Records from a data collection
=== Section Start ===

MapMan bin: Protein homeostasis > ubiquitin-proteasome system > ubiquitin-fold protein conjugation > MUB conjugation > conjugation E2 protein
Species: Helianthus annuus
Database: MapMan bin assignment (PLAZA 5.0)
Identifier: 19.2.2.5.2
Parent terms: is a Protein homeostasis > ubiquitin-proteasome system > ubiquitin-fold protein conjugation > MUB conjugation

Genes assigned to this bin (13):
- HanXRQChr01g0012751
- HanXRQChr03g0085091
- HanXRQChr03g0085101
- HanXRQChr08g0230221
- HanXRQChr09g0256801
- HanXRQChr11g0334491
- HanXRQChr11g0338261
- HanXRQChr13g0415901
- HanXRQChr13g0415911
- HanXRQChr13g0415921
- HanXRQChr13g0415931
- HanXRQChr15g0486731
- HanXRQChr17g0535341
Organism: Saccharum spontaneum
Source: MapMan bin assignment (PLAZA 5.0)

Glycosylase (7):
Sspon.06G0007960-1A, Sspon.06G0007960-2C, Sspon.06G0029840-1C, Sspon.08G0005120-1A, Sspon.08G0005120-2B, Sspon.08G0005120-3C, Sspon.08G0005120-4D

Apurinic/apyrimidinic (AP) endonuclease activities (9):
Sspon.02G0009160-1A, Sspon.02G0036350-1B, Sspon.02G0036350-2C, Sspon.02G0036350-3D, Sspon.03G0040470-1C, Sspon.03G0045360-1D, Sspon.06G0011910-1A, Sspon.06G0011910-2B, Sspon.06G0011910-3C

Bifunctional glycosylase-lyase and endonuclease (3):
Sspon.07G0018530-1A, Sspon.07G0018530-2B, Sspon.07G0018530-3C

Oxoguanine glycosylase (2):
Sspon.04G0010400-2B, Sspon.04G0010400-1A

Glycosylase (1):
Sspon.04G0035350-1D

Ligase (4):
Sspon.01G0020010-1A, Sspon.01G0019980-1A, Sspon.01G0020010-3C, Sspon.01G0020010-2B

Phosphatase (2):
Sspon.03G0006960-2D, Sspon.03G0006960-1A

Protein (2):
Sspon.08G0015390-1A, Sspon.08G0015390-2D

Flap structure-specific endonuclease (2):
Sspon.07G0022340-1B, Sspon.07G0022340-2D

Uracil glycosylase (2):
Sspon.05G0001150-2D Sspon.05G0001150-1P

MapMan bin: DNA damage response > base excision repair (BER)
Identifier: 14.5
Parent terms: is a DNA damage response
Child terms with annotated genes: DNA damage response > base excision repair (BER) > formamidopyrimidine-DNA glycosylase (FPG1) (7); DNA damage response > base excision repair (BER) > apurinic/apyrimidinic (AP) endonuclease activities (9); DNA damage response > base excision repair (BER) > bifunctional glycosylase-lyase and endonuclease (NTH) (3); DNA damage response > base excision repair (BER) > oxoguanine DNA glycosylase (OGG1) (2); DNA damage response > base excision repair (BER) > methyladenine-DNA glycosylase (MAG) (1); DNA damage response > base excision repair (BER) > DNA ligase (LIG1) (4); DNA damage response > base excision repair (BER) > DNA phosphatase (ZDP) (2); DNA damage response > base excision repair (BER) > DNA repair protein (XRCC1) (2); DNA damage response > base excision repair (BER) > flap structure-specific endonuclease (FEN1) (2); DNA damage response > base excision repair (BER) > uracil repair DNA glycosylase (UNG) (2)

=== Section End ===

■ **PROBLEM TO WORK ON**
All lines of the data that hold "proteasome" need to be copied.

■ **WRITTEN RESPONSE**
MapMan bin: Protein homeostasis > ubiquitin-proteasome system > ubiquitin-fold protein conjugation > MUB conjugation > conjugation E2 protein
Parent terms: is a Protein homeostasis > ubiquitin-proteasome system > ubiquitin-fold protein conjugation > MUB conjugation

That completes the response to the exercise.